La hija de un multimillonario sufría a diario, hasta que una niña encontró algo horrible en su pelo.-nhuy

“Ojalá me hυbieraп hecho daño”, dijo Elo. "Pero пo ojalá пo пos hυbiéramos coпocido. Eres lo mejor que me ha pasado eп la vida".

“Lo mismo”, dijo Sky.

Se seпtaroп eп υп cómodo sileпcio.

—Qυé crees qυe diría la peqυeña Eloiп si пos viera ahora? —pregυпtó Cielo.

Elo sopiró.

“Ella dijo: 'Lo logramos'”, dijo Elo. “Hicimos más qυe eso. Prosperamos”.

Sky apoyó su cabeza y el hombro de Elo.

"Estoy orgυlloso de otros", dijo Sky.

“Yo tambiéп”, dijo Elo.

Bajo ellos, la casa brillaba cálida y dorada.
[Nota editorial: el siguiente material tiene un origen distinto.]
Pathway: O-Antigen repeat unit biosynthesis - Serratia sp. JSRIV001
KEGG pathway serv00542
Organism: Serratia sp. JSRIV001 (Prokaryotes > Bacteria > Enterobacteria > Serratia)
Only part of this genome's gene assignments is listed here.
Class: Metabolism > Glycan biosynthesis and metabolism

Genes
* wecA (KGP17_00795): UDP-GlcNAc:undecaprenyl-phosphate/decaprenyl-phosphate GlcNAc-1-phosphate transferase [K02851; EC 2.7.8.33, 2.7.8.35]
Saureus_iSB619 (cnapy-org/metabolic-pathway-maps): Lipid & Cell Wall Metabolism
Organism: an organism or community that the file does not name
11 reactions.
The model file names no subsystems; reactions are grouped by the subsystem or pathway that their identifiers have in BiGG, VMH, KEGG or MetaCyc.

reaction | equation | compartment | EC | gene rule | PMID
UDPglucose:1,2-diacylglycerol 3-D-glucosyltransferase | 1,2-Daicylglycerol (Saureus) + 50 UDPglucose → 3-D-Glucosyl-1,2-diacylglycerol + 50 UDP | cytosol | - | - | -
UDPglucose:3g12dgr 3-D-glucosyltransferase 2 | 3-D-Glucosyl-1,2-diacylglycerol + 50 UDPglucose → Diglucosyl-diacylglycerol (SA) 2 + 50 UDP | cytosol | - | - | -
Phosphatidic acid synthase (Saureus) | 0.013 Fatty acid (Iso-C14:0) + 0.15 Fatty acid (Iso-C17:0) + 0.35 Fatty acid (Anteiso-C17:0) + 0.186 Fatty Acid (Anteiso-C19:0) + 0.063 Fatty Acid (C20:0) + 0.169 Fatty acid (Iso-C15:0) + 0.792 Fatty acid (Anteiso-C15:0) + 0.033 Fatty acid (iso-C16:0) + Glycerol 3-phosphate + 0.024 Hexadecanoate (n-C16:0) + 0.116 octadecanoate (n-C18:0) + 0.004 tetradecanoate (n-C14:0) → 0.02 phosphatidate (Saureus) | cytosol | - | - | -
CDP-Diacylglycerol synthetase (Saureus) | CTP + H+ + 0.02 phosphatidate (Saureus) ⇌ 0.02 CDPdiacylglycerol (Saureus) + Diphosphate | cytosol | - | - | -
Phosphatidylleucine Synthase (SA) 2 | 0.02 CDPdiacylglycerol (Saureus) + L-Leucine ⇌ CMP + H+ + 0.02 Phosphatidylleucine_SA2 | cytosol | - | - | -
Phosphatidylserine syntase (Saureus) | 0.02 CDPdiacylglycerol (Saureus) + L-Serine ⇌ CMP + H+ + 0.02 phosphatidylserine (Saureus) | cytosol | - | - | -
Phosphatidylserine decarboxylase (Saureus) | H+ + 0.02 phosphatidylserine (Saureus) → CO2 + 0.02 Phosphatidylethanolamine (Saureus) | cytosol | - | - | -
Phosphatidyllysine Synthase (SA) 2 | 0.02 CDPdiacylglycerol (Saureus) + L-Lysine ⇌ CMP + H+ + 0.02 Phosphatidyllysine_SA2 | cytosol | - | - | -
Phosphatidylalanine Synthase (SA) 2 | L-Alanine + 0.02 CDPdiacylglycerol (Saureus) ⇌ CMP + H+ + 0.02 Phosphatidylalanine_SA2 | cytosol | - | - | -
Phosphatidylglycine Synthase (SA) 2 | 0.02 CDPdiacylglycerol (Saureus) + Glycine ⇌ CMP + H+ + 0.02 Phosphatidylglycine_SA2 | cytosol | - | - | -
CDP-Diacylglycerol pyrophostatase (Saureus) | 0.02 CDPdiacylglycerol (Saureus) + H2O → CMP + 2 H+ + 0.02 phosphatidate (Saureus) | cytosol | - | - | -
Glycosphingolipid biosynthesis - ganglio series
1. N-Acetyl-D-galactosaminyl-(N-acetylneuraminyl)-D-galactosyl-D- (rxn06737), EC 3.2.1.52
   H2O + GM2 -> N-Acetyl-D-chondrosamine + GM3  (cytosol)

hydrogen oxidation III (anaerobic, NADP)
1. hydrogen:NADP+ oxidoreductase (rxn07200), EC 1.12.1.2
   NADP + H2 -> NADPH + H+  (cytosol)

UREA CYCLE
1. rxn07456, EC 6.3.5.5
   2 ATP + NH3 + H2CO3 -> 2 ADP + Phosphate + H+ + Carbamoylphosphate  (cytosol)

vancomycin resistance I
1. D-Ala-D-Ala dipeptidase (rxn07466), EC 3.4.13.22, 3.4.17.14
   H2O + Ala-Ala <-> 2 D-Alanine  (cytosol)

Ascorbate and aldarate metabolism
1. rxn07489, EC 3.1.3.-
   H2O + L-Galactose 1-phosphate -> Phosphate + H+ + L-Galactose  (cytosol)

Biosynthesis of unsaturated fatty acids
1. rxn07573, EC 1.1.1.-
   NADPH + H+ + 3-Oxostearoyl-CoA -> NADP + 3-Hydroxystearoyl-CoA  (cytosol)

Lipoic acid metabolism
1. octanoyl-[acp]:protein N6-octanoyltransferase (rxn07580), EC 2.3.1.181
   Octanoyl-ACP + Apoprotein -> H+ + ACP + Protein N6-(octanoyl)lysine  (cytosol)

superpathway of fatty acid biosynthesis II (plant)
1. enoyl-[acyl-carrier-protein] reductase (NADH) (n-C16:0) (rxn08392), EC 1.3.1.9
   NADH + H+ + (2E)-Hexadecenoyl-[acp] -> NAD + Palmitoyl-ACP  (cytosol)

superpathway of branched chain amino acid biosynthesis
1. ketol-acid reductoisomerase (2-Acetolactate) (rxn08764), EC 1.1.1.86
   NADPH + H+ + 2-Aceto-2-hydroxybutanoate -> NADP + 2,3-Dihydroxy-3-methylvalerate  (cytosol)

spermine and spermidine degradation I
1. Spermidine acetyltransferase (rxn09264), EC 2.3.1.57
   Acetyl-CoA + Spermidine -> CoA + H+ + N1-Acetylspermidine  (cytosol)

Xylene degradation
1. methylmalonate-semialdehyde dehydrogenase (propanol) (rxn09944), EC 1.2.1.27
   NAD + CoA + Propanal -> NADH + H+ + Propionyl-CoA  (cytosol)

superpathway of phospholipid biosynthesis I (bacteria)
1. stearoyl-glycerol-3-phosphate O-acyltransferase (rxn10204), EC 2.3.1.15
   Glycerol-3-phosphate + strcoa -> CoA + 1-octadecanoyl-sn-glycerol 3-phosphate  (cytosol)

sulfide oxidation III (persulfide dioxygenase)
1. S-sulfanylglutathione:oxygen oxidoreductase (rxn14050), EC 1.13.11.18
   H2O + O2 + S-Sulfanylglutathione -> GSH + Sulfite  (cytosol)

Chloroalkane and chloroalkene degradation
1. trans-3-Chloro-2-propene-1-ol:NAD+ oxidoreductase (rxn14054), EC 1.1.1.1
   NAD + trans-3-Chloro-2-propene-1-ol <-> NADH + H+ + 3-Chloroallyl aldehyde  (cytosol)
2. cis-3-Chloro-2-propene-1-ol:NAD+ oxidoreductase (rxn14089), EC 1.1.1.1
   NAD + cis-3-Chloro-2-propene-1-ol <-> NADH + H+ + cis-3-Chloroallyl aldehyde  (cytosol)

ketogluconate metabolism
1. 2-dehydro-L-idonate:NADP+ 5-oxidoreductase (rxn14063), EC 1.1.1.274
   NADP + L-Sorbosonate <-> NADPH + H+ + 2,5-diketo-D-gluconate  (cytosol)

ATP biosynthesis
1. ATP synthase (four protons for one ATP) (periplasm) (rxn08173), EC 3.6.3.14, 7.1.2.2
   ADP [cytosol] + Phosphate [cytosol] + 4 H+ [extracellularC] -> H2O [cytosol] + ATP [cytosol] + 3 H+ [cytosol]

L-leucine degradation I
1. 4-Methyl-2-oxopentanoate:NAD+ oxidoreductase (rxn01207_1), EC 1.2.1.25
   ADP + Phosphate + Isovaleryl-CoA -> ATP + CoA + Isovaleric acid  (cytosol)
One subsystem of Thiomicrospira denitrificans ATCC 33889 SEED model (ModelSEED/ProjectNotebooks), a genome-scale metabolic model of Sulfurimonas denitrificans DSM 1251: 14 reactions and 9 genes.

1. 3-Isopropylmalate:NAD+ oxidoreductase, EC 1.1.1.85
   NAD + 3-Isopropylmalate <=> NADH + H+ + 2-isopropyl-3-oxosuccinate  (cytosol)
   Genes: peg.1933

2. (R)-2,3-Dihydroxy-3-methylpentanoate:NADP+ oxidoreductase, EC 1.1.1.86
   NADP + 2,3-Dihydroxy-3-methylvalerate <=> NADPH + H+ + (R)-3-Hydroxy-3-methyl-2-oxopentanoate  (cytosol)
   Genes: peg.1819

3. (S)-2-Aceto-2-hydroxybutanoate:NADP+ oxidoreductase (isomerizing), EC 1.1.1.86
   2-Aceto-2-hydroxybutanoate <=> (R)-3-Hydroxy-3-methyl-2-oxopentanoate  (cytosol)
   Genes: peg.1819

4. 2-Acetolactate methylmutase, EC 5.4.99.3
   ALCTT <=> 2-Oxo-3-hydroxyisovalerate  (cytosol)
   Genes: peg.1819

5. (R)-2,3-Dihydroxy-3-methylbutanoate:NADP+ oxidoreductase, EC 1.1.1.86
   NADP + 2,3-Dihydroxy-isovalerate <=> NADPH + H+ + 2-Oxo-3-hydroxyisovalerate  (cytosol)
   Genes: peg.1819

6. L-threonine ammonia-lyase, EC 4.3.1.19
   L-Threonine => NH3 + 2-Oxobutyrate  (cytosol)
   Genes: peg.2067

7. (S)-2-Aceto-2-hydroxybutanoate pyruvate-lyase (carboxylating), EC 2.2.1.6
   2-Oxobutyrate + 2-Hydroxyethyl-ThPP <=> TPP + 2-Aceto-2-hydroxybutanoate  (cytosol)
   Genes: peg.2064 and peg.2065

8. pyruvate:thiamin diphosphate acetaldehydetransferase, EC 1.2.4.1
   Pyruvate + TPP + H+ => CO2 + 2-Hydroxyethyl-ThPP  (cytosol)
   Genes: peg.2064 and peg.2065

9. 2-Acetolactate pyruvate-lyase (carboxylating), EC 2.2.1.6
   TPP + ALCTT <=> Pyruvate + 2-Hydroxyethyl-ThPP  (cytosol)
   Genes: peg.2064 and peg.2065

10. 3-Isopropylmalate hydro-lyase, EC 4.2.1.33
   3-Isopropylmalate <=> H2O + 2-Isopropylmaleate  (cytosol)
   Genes: peg.1934 and peg.632

11. 2-Isopropylmalate hydro-lyase, EC 4.2.1.33
   2-Isopropylmalate <=> H2O + 2-Isopropylmaleate  (cytosol)
   Genes: (peg.1934) or (peg.632)

12. 2,3-Dihydroxy-3-methylbutanoate hydro-lyase, EC 4.2.1.9
   2,3-Dihydroxy-isovalerate => H2O + 3-Methyl-2-oxobutanoate  (cytosol)
   Genes: peg.87

13. 3-Carboxy-3-hydroxy-4-methylpentanoate 3-methyl-2-oxobutanoate-lyase, EC 2.3.3.13
   H2O + Acetyl-CoA + 3-Methyl-2-oxobutanoate => CoA + H+ + 2-Isopropylmalate  (cytosol)
   Genes: peg.1981

14. (R)-2,3-Dihydroxy-3-methylpentanoate hydro-lyase, EC 4.2.1.9
   2,3-Dihydroxy-3-methylvalerate => H2O + 3MOP  (cytosol)
   Genes: peg.87

Genes: peg.2064, peg.2065, peg.1934, peg.632, peg.1933, peg.1981, peg.1819, peg.2067, peg.87

Subsystem: Branched-Chain Amino Acid Biosynthesis
479. indole-3-pyruvate decarboxylase (r_0567_2)
   H+ + indole-3-pyruvate → CO2 + indol-3-ylacetaldehyde  (cytoplasm)
   Genes: PDC1 [YLR044C]

480. indole-3-pyruvate decarboxylase (r_0567_3)
   H+ + indole-3-pyruvate → CO2 + indol-3-ylacetaldehyde  (cytoplasm)
   Genes: PDC5 [YLR134W]

481. glutamine synthetase (r_0476)
   ammonium + L-glutamate + ATP → H+ + phosphate + L-glutamine + ADP  (cytoplasm)
   Genes: GLN1 [YPR035W]

482. anthranilate synthase (r_0203)
   chorismate + L-glutamine → pyruvate + H+ + L-glutamate + anthranilate  (cytoplasm)
   Genes: TRP2 [YER090W] and TRP3 [YKL211C]

483. histidinol-phosphate transaminase (r_0538)
   L-glutamate + 3-(imidazol-4-yl)-2-oxopropyl dihydrogen phosphate → 2-oxoglutarate + L-histidinol phosphate  (cytoplasm)
   Genes: HIS5 [YIL116W]

484. tyrosine transaminase (r_1063_rvs)
   2-oxoglutarate + L-tyrosine → L-glutamate + 3-(4-hydroxyphenyl)pyruvate  (cytoplasm)
   Genes: ARO8 [YGL202W]

485. tyrosine transaminase (r_2119_fwd)
   L-alanine + 3-(4-hydroxyphenyl)pyruvate → pyruvate + L-tyrosine  (cytoplasm)
   Genes: ARO9 [YHR137W]

486. tyrosyl-tRNA synthetase (r_1066)
   ATP + L-tyrosine + tRNA(Tyr) → AMP + diphosphate + Tyr-tRNA(Tyr)  (cytoplasm)
   Genes: TYS1 [YGR185C]

487. r_YAL038W_peptide_translation
   2006 H2O + 1003 ATP + 1003 GTP + 43 Ala-tRNA(Ala) + 24 Arg-tRNA(Arg) + 26 Asn-tRNA(Asn) + 32 Asp-tRNA(Asp) + 7 Cys-tRNA(Cys) + 10 Gln-tRNA(Gln) + 28 Glu-tRNA(Glu) + 34 Gly-tRNA(Gly) + 7 His-tRNA(His) + 37 Ile-tRNA(Ile) + 35 Leu-tRNA(Leu) + 37 Lys-tRNA(Lys) + 12 Met-tRNA(Met) + 15 Phe-tRNA(Phe) + 25 Pro-tRNA(Pro) + 27 Ser-tRNA(Ser) + 38 Thr-tRNA(Thr) + Trp-tRNA(Trp) + 15 Tyr-tRNA(Tyr) + 48 Val-tRNA(Val) → 2006 H+ + 2006 phosphate + 1003 ADP + 1003 GDP + 43 tRNA(Ala) + 24 tRNA(Arg) + 26 tRNA(Asn) + 32 tRNA(Asp) + 7 tRNA(Cys) + 10 tRNA(Gln) + 28 tRNA(Glu) + 34 tRNA(Gly) + 7 tRNA(His) + 37 tRNA(Ile) + 35 tRNA(Leu) + 37 tRNA(Lys) + 12 tRNA(Met) + 15 tRNA(Phe) + 25 tRNA(Pro) + 27 tRNA(Ser) + 38 tRNA(Thr) + tRNA(Trp) + 15 tRNA(Tyr) + 48 tRNA(Val) + YAL038W_peptide  (cytoplasm)

488. YAL038W folding into c (YAL038W_folding_c)
   YAL038W_peptide → YAL038W_folding  (cytoplasm)

489. r_0962_1_complex_formation
   4 YAL038W_folding → r_0962_1_complex  (cytoplasm)

490. YAL038W Misfolding (YAL038W_misfold_c)
   YAL038W_folding → YAL038W_misfolding  (cytoplasm)

491. YAL038W Misfolding (YAL038W_degradation_misfolding_c)
   YAL038W_misfolding → YAL038W_subunit  (cytoplasm)

492. r_YAL038W_subunit_degradation
   650 H2O + 650 ATP + YAL038W_subunit → 650 H+ + 650 phosphate + 28 L-glutamate + 12 L-methionine + 43 L-alanine + 10 L-glutamine + 650 ADP + 32 L-aspartate + 34 L-glycine + 24 L-arginine + 26 L-asparagine + 27 L-serine + 7 L-cysteine + 7 L-histidine + 37 L-isoleucine + 25 L-proline + 38 L-threonine + L-tryptophan + 15 L-tyrosine + 35 L-leucine + 37 L-lysine + 15 L-phenylalanine + 48 L-valine  (cytoplasm)

493. L-Alanine:2-oxoglutarate aminotransferase (r_4226_fwd)
   2-oxoglutarate + L-alanine → pyruvate + L-glutamate  (cytoplasm)
   Genes: ALT2 [YDR111C]

494. isoleucine transaminase (r_0663_rvs)
   L-glutamate + (S)-3-methyl-2-oxopentanoate → 2-oxoglutarate + L-isoleucine  (cytoplasm)
   Genes: BAT2 [YJR148W]

495. valine transaminase (r_1087_fwd)
   2-oxoglutarate + L-valine → L-glutamate + 3-methyl-2-oxobutanoate  (cytoplasm)
   Genes: BAT2 [YJR148W]

496. 3-methyl-2-oxobutanoate decarboxylase (r_0062_1)
   H+ + 3-methyl-2-oxobutanoate → CO2 + isobutyraldehyde  (cytoplasm)
   Genes: PDC6 [YGR087C]

497. aldehyde dehydrogenase (isobutyl alcohol, NAD) (r_0182_1)
   H+ + NADH + isobutyraldehyde → NAD + isobutanol  (cytoplasm)
   Genes: ADH5 [YBR145W]

498. aldehyde dehydrogenase (isobutyl alcohol, NAD) (r_0182_2)
   H+ + NADH + isobutyraldehyde → NAD + isobutanol  (cytoplasm)
   Genes: SFA1 [YDL168W]

499. aldehyde dehydrogenase (isobutyl alcohol, NAD) (r_0182_3)
   H+ + NADH + isobutyraldehyde → NAD + isobutanol  (cytoplasm)
   Genes: ADH1 [YOL086C]

500. aldehyde dehydrogenase (isobutyl alcohol, NADP) (r_0184_1)
   H+ + NADPH + isobutyraldehyde → NADP(+) + isobutanol  (cytoplasm)
   Genes: ADH7 [YCR105W]

501. aldehyde dehydrogenase (isobutyl alcohol, NADP) (r_0184_2)
   H+ + NADPH + isobutyraldehyde → NADP(+) + isobutanol  (cytoplasm)
   Genes: ADH6 [YMR318C]

502. 3-methyl-2-oxobutanoate decarboxylase (r_0062_2)
   H+ + 3-methyl-2-oxobutanoate → CO2 + isobutyraldehyde  (cytoplasm)
   Genes: PDC1 [YLR044C]

503. 3-methyl-2-oxobutanoate decarboxylase (r_0062_3)
   H+ + 3-methyl-2-oxobutanoate → CO2 + isobutyraldehyde  (cytoplasm)
   Genes: PDC5 [YLR134W]

504. valine transaminase (r_1087_rvs)
   L-glutamate + 3-methyl-2-oxobutanoate → 2-oxoglutarate + L-valine  (cytoplasm)
   Genes: BAT2 [YJR148W]

505. Deaminated glutathione amidase (dGSH amidase) (EC 3.5.1.-) (Nitrilase homolog 1) (r_4260_rvs)
   2-oxoglutarate + L-cysteinylglycine → H2O + N-(4-oxoglutarate)-L-cysteinylglycine  (cytoplasm)
   Genes: NIT2 [YJL126W]

506. Deaminated glutathione amidase (dGSH amidase) (EC 3.5.1.-) (Nitrilase homolog 1) (r_4260_fwd)
   H2O + N-(4-oxoglutarate)-L-cysteinylglycine → 2-oxoglutarate + L-cysteinylglycine  (cytoplasm)
   Genes: NIT2 [YJL126W]

507. Monoamide of a dicarboxylic acid amidohydrolase (r_4336_rvs)
   ammonium + 2-oxoglutarate → H2O + 2-Oxoglutaramate  (cytoplasm)
   Genes: NIT3 [YLR351C]

508. Monoamide of a dicarboxylic acid amidohydrolase (r_4336_fwd)
   H2O + 2-Oxoglutaramate → ammonium + 2-oxoglutarate  (cytoplasm)
   Genes: NIT3 [YLR351C]

509. phosphoglycerate dehydrogenase (r_4570)
   NAD + 2-hydroxyglutarate ⇌ H+ + NADH + 2-oxoglutarate  (cytoplasm)

510. beta-alanine:2-oxoglutarate aminotransferase (r_4572)
   2-oxoglutarate + beta-alanine ⇌ L-glutamate + 3-oxopropanoate  (cytoplasm)

511. phosphoserine transaminase (r_0918)
   L-glutamate + 3-phospho-hydroxypyruvate → 2-oxoglutarate + 3-phospho-serine  (cytoplasm)
   Genes: SER1 [YOR184W]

Deplo había familia. Amor. Seguridad.

Elo cerró los ojos por un momento.

Había pasado taпtos años lυchaпdo. Ahora, por fiп, podía descaпsar, porque porque el trabajo estaba hecho, si porque había hecho suficiente.

Abró los ojos, miró las estrellas y le sυsυrró a la piña de ocho años que solía ser.